L’enjeu est d’accompagner les usages pour rendre les services sociaux et médicosociaux plus facilement accessibles. Les personnes qui ont des difficultés d’accès à leurs droits demandent à être guidées, ce qui nécessite du temps et des ressources humaines. Les mettre en capacité d’utiliser les services en ligne est un réel investissement pour l’avenir.

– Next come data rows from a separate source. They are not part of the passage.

- nickel chloride results in increased positive regulation of cell migration, in Skin, Fibroblasts, Cells, Cultured (PMID 30055191)
- RECK protein inhibits the reaction [nickel chloride results in increased positive regulation of cell migration], in Lung, Epithelial Cells, Cell Line, Tumor (PMID 26026961)
- sodium bisulfide inhibits the reaction [nickel chloride results in increased positive regulation of cell migration], in Skin, Fibroblasts, Cells, Cultured (PMID 30055191)
- nickel chloride results in decreased positive regulation of cell motility, in Mouth, Epithelial Cells, Cell Line, Tumor (PMID 23844176)
- CYBB protein promotes the reaction [nickel chloride results in increased positive regulation of cell population proliferation], in Myeloid Cells, Cell Line, Tumor (PMID 25446860)
- diphenyleneiodonium inhibits the reaction [nickel chloride results in increased positive regulation of cell population proliferation], in Myeloid Cells, Cell Line, Tumor (PMID 25446860)
- diphenyleneiodonium inhibits the reaction [nickel chloride results in increased positive regulation of cell population proliferation], in Keratinocytes, Cell Line, Transformed (PMID 25446860)
- HIF1A protein promotes the reaction [nickel chloride results in decreased positive regulation of cell population proliferation], in Lung, Fibroblasts, Cell Line (PMID 28552779)
- nickel chloride results in decreased positive regulation of cell population proliferation, in Lung, Epithelial Cells, Cell Line, Tumor (PMID 28552779)
- nickel chloride results in decreased positive regulation of cell population proliferation, in Lung, Fibroblasts, Cell Line (PMID 28552779)
- nickel chloride results in increased positive regulation of cell population proliferation, in Myeloid Cells, Cell Line, Tumor (PMID 25446860)
- nickel chloride results in increased positive regulation of cell population proliferation, in Keratinocytes, Cell Line, Transformed (PMID 25446860)
- nickel chloride results in increased positive regulation of cell population proliferation, in Skin, Fibroblasts, Cells, Cultured (PMID 30055191)
- HIF1A protein promotes the reaction [nickel chloride results in increased positive regulation of cellular senescence], in Lung, Fibroblasts, Cell Line (PMID 28552779)
- nickel chloride results in increased positive regulation of cellular senescence, in Lung, Fibroblasts, Cell Line (PMID 28552779)
- nickel chloride results in decreased positive regulation of double-strand break repair via homologous recombination, in Lung, Cell Line, Tumor (PMID 28472268)
- nickel chloride results in decreased positive regulation of double-strand break repair via homologous recombination, in Lung, Epithelium, Cell Line (PMID 28472268)
- nickel chloride results in increased positive regulation of double-strand break repair via nonhomologous end joining, in Lung, Cell Line, Tumor (PMID 28472268)
- nickel chloride results in decreased positive regulation of epithelial cell proliferation, in Lung, Epithelium, Cell Line (PMID 28472268)
- nickel chloride results in increased positive regulation of innate immune response, in Foreskin, Keratinocytes, Cells, Cultured (PMID 26456670)
- CYBB protein promotes the reaction [nickel chloride results in increased positive regulation of NAD(P)H oxidase activity], in Myeloid Cells, Cell Line, Tumor (PMID 25446860)
- diphenyleneiodonium inhibits the reaction [nickel chloride results in increased positive regulation of NAD(P)H oxidase activity], in Myeloid Cells, Cell Line, Tumor (PMID 25446860)
- diphenyleneiodonium inhibits the reaction [nickel chloride results in increased positive regulation of NAD(P)H oxidase activity], in Keratinocytes, Cell Line, Transformed (PMID 25446860)
- nickel chloride results in increased positive regulation of NAD(P)H oxidase activity, in Myeloid Cells, Cell Line, Tumor (PMID 25446860)
- nickel chloride results in increased positive regulation of NAD(P)H oxidase activity, in Keratinocytes, Cell Line, Transformed (PMID 25446860)
- NOX4 promotes the reaction [nickel chloride results in increased positive regulation of NAD(P)H oxidase activity], in Keratinocytes, Cell Line, Transformed (PMID 25446860)
- Acetylcysteine inhibits the reaction [nickel chloride results in increased positive regulation of NF-kappaB transcription factor activity], in Lung, Epithelial Cells, Cell Line, Tumor (PMID 26026961)
- nickel chloride results in increased positive regulation of NF-kappaB transcription factor activity, in Lung, Epithelial Cells, Cell Line, Tumor (PMID 26026961)
- nickel chloride results in decreased positive regulation of NIK/NF-kappaB signaling, in Mouth, Epithelial Cells, Cell Line, Tumor (PMID 23844176)
- nickel chloride results in increased positive regulation of protein import into nucleus, in THP-1 Cells (PMID 29355601)
- [nickel chloride results in increased positive regulation of protein import into nucleus] which affects the localization of ARNT protein, in THP-1 Cells (PMID 29355601)
- [nickel chloride results in increased positive regulation of protein import into nucleus] which affects the localization of HIF1A protein, in THP-1 Cells (PMID 29355601)
- Acetylcysteine inhibits the reaction [nickel chloride results in increased positive regulation of reactive oxygen species biosynthetic process], in Lung, Epithelial Cells, Cell Line, Tumor (PMID 26026961)
- MitoTEMPO inhibits the reaction [[Tetradecanoylphorbol Acetate co-treated with nickel chloride] results in increased positive regulation of reactive oxygen species biosynthetic process], in Monocytes, Cell Line, Tumor (PMID 24158569)
- nickel chloride results in increased positive regulation of reactive oxygen species biosynthetic process, in Lung, Epithelial Cells, Cell Line, Tumor (PMID 26026961)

Le professionnel est donc un pilier majeur dans le rapport entre l’administration et l’usager pour répondre à ses besoins de médiation. Le plus gros défi à venir est de savoir détecter les fragilités numériques pour actionner les leviers avant l’e-exclusion. Il faut oser dire que tout le monde ne connaît pas le numérique pour dédramatiser la demande d’aide.

La dématérialisation simplifie-t-elle vraiment ? Comment améliorer l’usage du numérique ?

VM : Je ne suis pas dans une posture de jugement par rapport à une technophobie ou une technofolie, mais je cherche à comprendre concrètement quels sont les usages et comment les travailleurs sociaux réfléchissent ces transformations dans leurs pratiques quotidiennes.

Notre recherche-action interroge aussi ce qui relève de l’imaginaire et des représentations sociales, du vivre ensemble pour voir si ce développement technologique fait réellement gagner du temps, de la qualité dans les relations et de l’efficacité.

HR : Il faut se poser la question du sens de la dématérialisation. Le numérique peut être un levier efficace pour faciliter les parcours vers les droits, notamment parce qu’internet permet d’engager des démarches de manière discrète.

La dématérialisation peut amener une relation de services renouvelée, pour rapprocher les usagers de l’administration, leur fournir facilement des informations, réduire les temps de traitement des dossiers et des procédures d’actualisation des droits.

Pour réussir, l’État doit accorder les moyens et le temps nécessaires pour former, accompagner, expliquer.